Another significant finding of our study was the correlation between serum Cl levels and pCO2. While pCO2 in itself plays a major role in the acid base balance, it is also affected by the role Cl plays as a strong anion and its contribution to the strong ion difference. An increase in the serum Cl may be decreasing HCO3 level and therefore increasing CO2 levels by way of the Henderson–Hasselbalch equation [25].
Hyperchloremia in cancer patients admitted to the MICU was significantly associated with increased mortality. This could be due to a higher basal Cl level arising from the increased cell turnover and necrosis of neoplastic tissue. The aggravation in cell necrosis caused by the primary pathology leading to ICU admission could further increase this basal Cl level [8].
In our study, hospital stays were statistically significantly longer in patients with hyperchloremia. A few scenarios for this may be at play in getting this result. Improper fluid resuscitation in patients with renal or heart failure may lead to fluid overload, resulting in longer hospital stays to correct the acquired volume overload. Similarly, Cl rich fluid replacement in septic patients increases the risk for an AKI and may lead to an increase in the need for renal replacement therapy, which can last days before the patient is able to be weaned off of it. This contributes to the length of the hospital stay.
While this study did not analyze the iatrogenic hyperchloremia specifically, the adverse outcomes associated with hyperchloremia at the time of admission may suggest avoiding the development of iatrogenic hyperchloremia.
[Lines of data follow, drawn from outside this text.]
# Fructose and mannose metabolism - Streptococcus equi subsp. zooepidemicus ATCC 35246
KEGG pathway sezo00051
Organism: Streptococcus equi subsp. zooepidemicus ATCC 35246 (Prokaryotes > Bacteria > Bacilli > Streptococcus)
Class: Metabolism > Carbohydrate metabolism

[Reactions]
* D-Fructose 6-phosphate <=> D-Mannose 6-phosphate. D-Mannose 6-phosphate <=> D-Fructose 6-phosphate (R00772, EC 5.3.1.8). Catalysed by mannose-6-phosphate isomerase: manA (SeseC_00431).
* D-Fructose => D-Fructose 6-phosphate. ATP + D-Fructose <=> ADP + D-Fructose 6-phosphate (R00760, EC 2.7.1.4). Catalysed by fructokinase: scrK (SeseC_00430).
* D-Fructose 6-phosphate => D-Fructose 1,6-bisphosphate. ATP + D-Fructose 6-phosphate <=> ADP + D-Fructose 1,6-bisphosphate (R00756, EC 2.7.1.11). Catalysed by 6-phosphofructokinase 1: pfk (SeseC_01167).
* D-Fructose 1,6-bisphosphate <=> D-Glyceraldehyde 3-phosphate. D-Fructose 1,6-bisphosphate <=> Glycerone phosphate + D-Glyceraldehyde 3-phosphate (R01068, EC 4.1.2.13). Catalysed by fructose-bisphosphate aldolase, class II: fbaA (SeseC_02318).
* D-Glyceraldehyde 3-phosphate <=> Glycerone phosphate (R01015, EC 5.3.1.1). Catalysed by triosephosphate isomerase (TIM): tpiA (SeseC_01706).
* D-Fructose 1-phosphate <=> Glycerone phosphate + D-Glyceraldehyde (R02568, EC 4.1.2.13). Catalysed by fructose-bisphosphate aldolase, class II: fbaA.
* D-Fructose 1-phosphate => D-Fructose 1,6-bisphosphate. ATP + D-Fructose 1-phosphate <=> ADP + D-Fructose 1,6-bisphosphate (R13203, EC 2.7.1.56). Catalysed by 1-phosphofructokinase: fruK (SeseC_01453).
* D-Fructose => D-Fructose 1-phosphate. Protein N(pi)-phospho-L-histidine + D-Fructose <=> Protein histidine + D-Fructose 1-phosphate (R03232, EC 2.7.1.202). Catalysed by fructose PTS system EIIBC or EIIC component: fruA (SeseC_01452).
* D-Mannose => D-Mannose 6-phosphate. Protein N(pi)-phospho-L-histidine + D-Mannose <=> Protein histidine + D-Mannose 6-phosphate (R02630, EC 2.7.1.191). Catalysed by mannose PTS system EIIA component: SeseC_01011, SeseC_01549; mannose PTS system EIIAB component: manX (SeseC_00497); mannose PTS system EIIC component: manY (SeseC_00495), SeseC_01008, agaC (SeseC_01547); mannose PTS system EIID component: manZ (SeseC_00494), SeseC_01009, SeseC_01545.
* D-Sorbitol => Sorbitol 6-phosphate. Protein N(pi)-phospho-L-histidine + D-Sorbitol <=> Protein histidine + Sorbitol 6-phosphate (R05820, EC 2.7.1.198). Catalysed by glucitol/sorbitol PTS system EIIA component: srlB (SeseC_00243); glucitol/sorbitol PTS system EIIB component: srlE (SeseC_00242); glucitol/sorbitol PTS system EIIC component: srlA (SeseC_00241).
* Sorbitol 6-phosphate <=> D-Fructose 6-phosphate. Sorbitol 6-phosphate + NAD+ <=> D-Fructose 6-phosphate + NADH + H+ (R07133, EC 1.1.1.140). Catalysed by sorbitol-6-phosphate 2-dehydrogenase: SeseC_00237.
One subsystem of Path2Models BMID000000140867, a genome-scale metabolic model of Gluconobacter oxydans (strain 621H): 4 reactions and 5 genes.
The model assigns no subsystems; reactions are grouped by the KEGG pathway of their KEGG reaction. Arrows are two-way because the pipeline did not curate directions.

reaction | equation | compartment | EC | gene rule | PMID
4-aminobutanal:NAD+ 1-oxidoreductase | H2O + 4-ammoniobutanal + NAD(+) <=> 2 H(+) + NADH(2-) + 4-aminobutanoate | intracellular | 1.2.1.-, 1.2.1.19, 1.2.1.3 | GOX2110 | -
3-aminopropanal:NAD+ oxidoreductase | H2O + 3-ammoniopropanal + NAD(+) <=> 2 H(+) + NADH(2-) + beta-alanine zwitterion | intracellular | 1.2.1.-, 1.2.1.19, 1.2.1.3, 1.2.1.5, 1.2.1.8 | GOX2110 | -
(R)-Pantoate:beta-alanine ligase (AMP-forming) | H(+) + diphosphate(3-) + AMP + (R)-pantothenate <=> beta-alanine zwitterion + ATP + (R)-pantoate | intracellular | 6.3.2.1 | GOX1718 or MetaCyc_GHB3_1716_MONOMER | -
S-adenosylmethioninamine:spermidine 3-aminopropyltransferase | H(+) + 5'-S-methyl-5'-thioadenosine + spermine(4+) <=> spermidine(3+) + S-adenosylmethioninaminium | intracellular | 2.5.1.16, 2.5.1.22 | GOX1091 or MetaCyc_GHB3_1089_MONOMER | -

Subsystem: beta-Alanine metabolism
Pentose and glucuronate interconversions in Aerococcus christensenii
Subsystem of 87541.3 (emmamglass/ProbioticsAndWomensHealth), a genome-scale metabolic model of Aerococcus christensenii. It holds 6 reactions and 13 genes.
The model file names no subsystems; reactions are grouped by the subsystem or pathway that their identifiers have in BiGG, VMH, KEGG or MetaCyc.

1. Ribulose Phosphate 3 Epimerase, EC 5.-.-.-, 5.1.3.1, 5.1.3.22
   L-ribulose-5-phosphate <-> L-Xylulose 5-phosphate  (cytosol)
   Genes: acg:AWM71_00400 or acg:AWM71_03790 or acg:AWM71_03815

2. D-mannonate hydro-lyase, EC 4.2.1.8
   D-Mannonate -> 2-keto-3-deoxygluconate + H2O  (cytosol)
   Genes: eav:EH197_12815 or jda:BW727_101521

3. GALU, EC 2.7.7.9
   UTP + Glucose-1-phosphate <-> PPi + UDP-glucose  (cytosol)
   Genes: acg:AWM71_02590 or acg:AWM71_05210

4. 3-dehydro-L-gulonate-6-phosphate carboxy-lyase, EC 4.1.1.85
   3-keto-L-gulonate-6-phosphate + H+ -> CO2 + L-Xylulose 5-phosphate  (cytosol)
   Genes: acg:AWM71_03810 or acg:AWM71_00405

5. L-ribulose-5-phosphate 4-epimerase, EC 5.1.3.4
   L-ribulose-5-phosphate <-> D-Xylulose5-phosphate  (cytosol)
   Genes: acg:AWM71_03820 or acg:AWM71_00395 or acg:AWM71_03795

6. ATP:D-ribulose 5-phosphotransferase, EC 2.7.1.16
   alpha-D-Ribulose + ATP <-> ADP + H+ + D-Ribulose5-phosphate  (cytosol)
   Genes: lne:FZC33_16580

Genes: acg:AWM71_00400, acg:AWM71_03790, acg:AWM71_03815, eav:EH197_12815, jda:BW727_101521, acg:AWM71_02590, acg:AWM71_05210, acg:AWM71_03810, acg:AWM71_00405, acg:AWM71_03820, acg:AWM71_00395, acg:AWM71_03795, lne:FZC33_16580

Our study had a few limitations. Firstly, it was conducted in a single center; therefore, the results may not be extended to the universe. Secondly, the residual selection bias may still be present while data of consecutive patients was recruited to the study. Third confounding factors may still apply to the results.
5. Conclusion
Mortality in MICU patients were found to increase in association with higher Cl levels at admission, presence of cancer disease, and higher pCO2 levels. In addition, it should not be ignored that there may be an important relationship between renal failure and hyperchloremia in MICU patients. Although no significant effects on mortality were detected in Cox regression analysis, urea and Na levels should not be ignored in MICU follow-up due to their association with hypo-/hyperchloremia and renal failure.